Let’s face it, most farming in the world does not tread lightly on watersheds and ecosystems. Gold Mountain Coffee Growers in Nicaragua is taking actions to grow coffee in as sustainable a way as possible—and for those actions they were rewarded the Specialty Coffee Association of Europe’s Excellence Award for Sustainability. Here’s some of what they’re doing:
· Rainforest: They bought a rainforest just to protect it! Seriously! With no direct economic benefit to themselves. They’re not growing any coffee there, and they patrol the rainforest with security guards to prevent deforestation, at their own expense.

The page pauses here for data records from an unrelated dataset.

Decreased corneal thickness
Homo sapiens, Human Phenotype Ontology gene annotations

A decreased anteroposterior thickness of the cornea.

Identifier: HP:0100689
Synonyms: Thin cornea
Parent terms: is a Abnormal corneal thickness
Child terms with annotated genes: Keratoconus (144); Keratoglobus (4)

Genes with this phenotype in their diseases (7):
- KERA (keratocan): cornea plana 2 (OMIM:217300)
- TUBA3D (tubulin alpha 3d): keratoconus 9 (OMIM:617928, 2/2)
- ZNF469 (zinc finger protein 469): Brittle cornea syndrome (ORPHA:90354, frequent); brittle cornea syndrome 1 (OMIM:229200)
- PRDM5 (PR/SET domain 5): brittle cornea syndrome 2 (OMIM:614170, 2/2); Brittle cornea syndrome (ORPHA:90354, frequent)
- CHRDL1 (chordin like 1): isolated congenital megalocornea (OMIM:309300)
- DDR2 (discoidin domain receptor tyrosine kinase 2): warburg-cinotti syndrome (OMIM:618175)
- CHST6 (carbohydrate sulfotransferase 6): Macular corneal dystrophy (ORPHA:98969, frequent); macular corneal dystrophy (OMIM:217800)

Further genes annotated to more specific terms (141):
- ABCA12 (ATP binding cassette subfamily A member 12)
- ABCA4 (ATP binding cassette subfamily A member 4)
- AGBL5 (AGBL carboxypeptidase 5)
- AHI1 (Abelson helper integration site 1)
- AHR (aryl hydrocarbon receptor)
- AIPL1 (AIP like 1 HSP90 co-chaperone)
- ALMS1 (ALMS1 centrosome and basal body associated protein)
- ALOX12B (arachidonate 12-lipoxygenase, 12R type)
- ALOXE3 (arachidonate epidermal lipoxygenase 3)
- ANTXR1 (ANTXR cell adhesion molecule 1)
- AP1B1 (adaptor related protein complex 1 subunit beta 1)
- ARHGEF18 (Rho/Rac guanine nucleotide exchange factor 18)
- ARL2BP (ARF like GTPase 2 binding protein)
- ARL3 (ARF like GTPase 3)
- ARL6 (ARF like GTPase 6)
- ASPRV1 (aspartic peptidase retroviral like 1)
- BBS1 (Bardet-Biedl syndrome 1)
- BBS2 (Bardet-Biedl syndrome 2)
- BEST1 (bestrophin 1)
- CA4 (carbonic anhydrase 4)
- CABP4 (calcium binding protein 4)
- CC2D2A (coiled-coil and C2 domain containing 2A)
- CDHR1 (cadherin related family member 1)
- CEP290 (centrosomal protein 290)
- CERKL (CERK like autophagy regulator)
- CFAP20 (cilia and flagella associated protein 20)
- CFAP418 (cilia and flagella associated protein 418)
- CLN3 (CLN3 lysosomal/endosomal transmembrane protein, battenin)
- CLRN1 (clarin 1)
- CNGA1 (cyclic nucleotide gated channel subunit alpha 1)
- CNGB1 (cyclic nucleotide gated channel subunit beta 1)
- COL3A1 (collagen type III alpha 1 chain)
- COQ8B (coenzyme Q8B)
- CRB1 (crumbs cell polarity complex component 1)
- CRX (cone-rod homeobox)
- CYP4F22 (cytochrome P450 family 4 subfamily F member 22)
- DHDDS (dehydrodolichyl diphosphate synthase subunit)
- DHX38 (DEAH-box helicase 38)
- EYS (EGF-like photoreceptor maintenance factor)
- FAM161A (FAM161 centrosomal protein A)
- FSCN2 (fascin actin-bundling protein 2, retinal)
- FSD1L (fibronectin type III and SPRY domain containing 1 like)
- GDF6 (growth differentiation factor 6)
- GLI3 (GLI family zinc finger 3)
- GNB5 (G protein subunit beta 5)
- GUCA1B (guanylate cyclase activator 1B)
- GUCY2D (guanylate cyclase 2D, retinal)
- HGSNAT (heparan-alpha-glucosaminide N-acetyltransferase)
- HKDC1 (hexokinase domain containing 1)
- HRAS (HRas proto-oncogene, GTPase)
- IDH3A (isocitrate dehydrogenase (NAD(+)) 3 catalytic subunit alpha)
- IDH3B (isocitrate dehydrogenase (NAD(+)) 3 non-catalytic subunit beta)
- IFT140 (intraflagellar transport 140)
- IFT172 (intraflagellar transport 172)
- IFT43 (intraflagellar transport 43)
- IFT88 (intraflagellar transport 88)
- IMPDH1 (inosine monophosphate dehydrogenase 1)
- IMPG1 (interphotoreceptor matrix proteoglycan 1)
- IMPG2 (interphotoreceptor matrix proteoglycan 2)
- IQCB1 (IQ motif containing B1)
- ITPR1 (inositol 1,4,5-trisphosphate receptor type 1)
- KCNJ13 (potassium inwardly rectifying channel subfamily J member 13)
- KIAA1549 (KIAA1549)
- KIZ (kizuna centrosomal protein)
- KLHL7 (kelch like family member 7)
- LCA5 (lebercilin LCA5)
- LIPN (lipase family member N)
- LMX1B (LIM homeobox transcription factor 1 beta)
- LRAT (lecithin retinol acyltransferase)
- LRRC8C (leucine rich repeat containing 8 VRAC subunit C)
- MAK (male germ cell associated kinase)
- MERTK (MER proto-oncogene, tyrosine kinase)
- MIR184 (microRNA 184)
- NEK2 (NIMA related kinase 2)
- NIPAL4 (NIPA like domain containing 4)
- NMNAT1 (nicotinamide nucleotide adenylyltransferase 1)
- NR2E3 (nuclear receptor subfamily 2 group E member 3)
- NR2F1 (nuclear receptor subfamily 2 group F member 1)
- NRAS (NRAS proto-oncogene, GTPase)
- NRL (neural retina leucine zipper)
- OFD1 (OFD1 centriole and centriolar satellite protein)
- OTX2 (orthodenticle homeobox 2)
- PCARE (photoreceptor cilium actin regulator)
- PCYT1A (phosphate cytidylyltransferase 1A, choline)
- PDE6A (phosphodiesterase 6A)
- PDE6B (phosphodiesterase 6B)
- PDE6G (phosphodiesterase 6G)
- PIEZO2 (piezo type mechanosensitive ion channel component 2)
- PLOD1 (procollagen-lysine,2-oxoglutarate 5-dioxygenase 1)
- POMGNT1 (protein O-linked mannose N-acetylglucosaminyltransferase 1 (beta 1,2-))
- PRCD (photoreceptor disc component)
- PROM1 (prominin 1)
- PRPF3 (pre-mRNA processing factor 3)
- PRPF31 (pre-mRNA processing factor 31)
- PRPF4 (pre-mRNA splicing tri-snRNP complex factor PRPF4)
- PRPF6 (pre-mRNA processing factor 6)
- PRPF8 (pre-mRNA processing factor 8)
- PRPH2 (peripherin 2)
- RBP3 (retinol binding protein 3)
- RD3 (RD3 regulator of GUCY2D)
- RDH12 (retinol dehydrogenase 12)
- REEP6 (receptor accessory protein 6)
- RGR (retinal G protein coupled receptor)
- RHO (rhodopsin)
- RLBP1 (retinaldehyde binding protein 1)
- RNU4-2 (RNA, U4 small nuclear 2)
- RNU6-1 (RNA, U6 small nuclear 1)
- RNU6-2 (RNA, U6 small nuclear 2)
- RNU6-8 (RNA, U6 small nuclear 8)
- RNU6-9 (RNA, U6 small nuclear 9)
- ROM1 (retinal outer segment membrane protein 1)
- RP1 (RP1 axonemal microtubule associated)
- RP1L1 (RP1 like 1)
- RP2 (RP2 activator of ARL3 GTPase)
- RP9 (RP9 pre-mRNA splicing factor)
- RPE65 (retinoid isomerohydrolase RPE65)
- RPGR (retinitis pigmentosa GTPase regulator)
- RPGRIP1 (RPGR interacting protein 1)
- SAG (S-antigen visual arrestin)
- SAXO6 (stabilizer of axonemal microtubules 6)
- SCAPER (S-phase cyclin A associated protein in the ER)
- SDR9C7 (short chain dehydrogenase/reductase family 9C member 7)
- SEMA4A (semaphorin 4A)
- SLC2A10 (solute carrier family 2 member 10)
- SLC7A14 (solute carrier family 7 member 14)
- SNRNP200 (small nuclear ribonucleoprotein U5 subunit 200)
- SPATA7 (spermatogenesis associated 7)
- SULT2B1 (sulfotransferase family 2B member 1)
- TGM1 (transglutaminase 1)
- TMEM216 (transmembrane protein 216)
- TOPORS (TOP1 binding arginine/serine rich protein, E3 ubiquitin ligase)
- TTC8 (tetratricopeptide repeat domain 8)
- TUB (TUB bipartite transcription factor)
- TUBB4B (tubulin beta 4B class IVb)
- TULP1 (TUB like protein 1)
- USH2A (usherin)
- USP45 (ubiquitin specific peptidase 45)
- VSX1 (visual system homeobox 1)
- ZEB1 (zinc finger E-box binding homeobox 1)
- ZNF408 (zinc finger protein 408)
- ZNF513 (zinc finger protein 513)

This rainforest has natural springs and streams that supply various communities below with water. It contains natural pollinators and the cool breeze from the forest helps keep the coffee next door cooler, acting as a natural air conditioner. This helps lengthen the maturation cycle of coffee beans, giving them more time to absorb natural sugars and organic material—which results in more complex and higher coffee cupping scores (AKA great taste).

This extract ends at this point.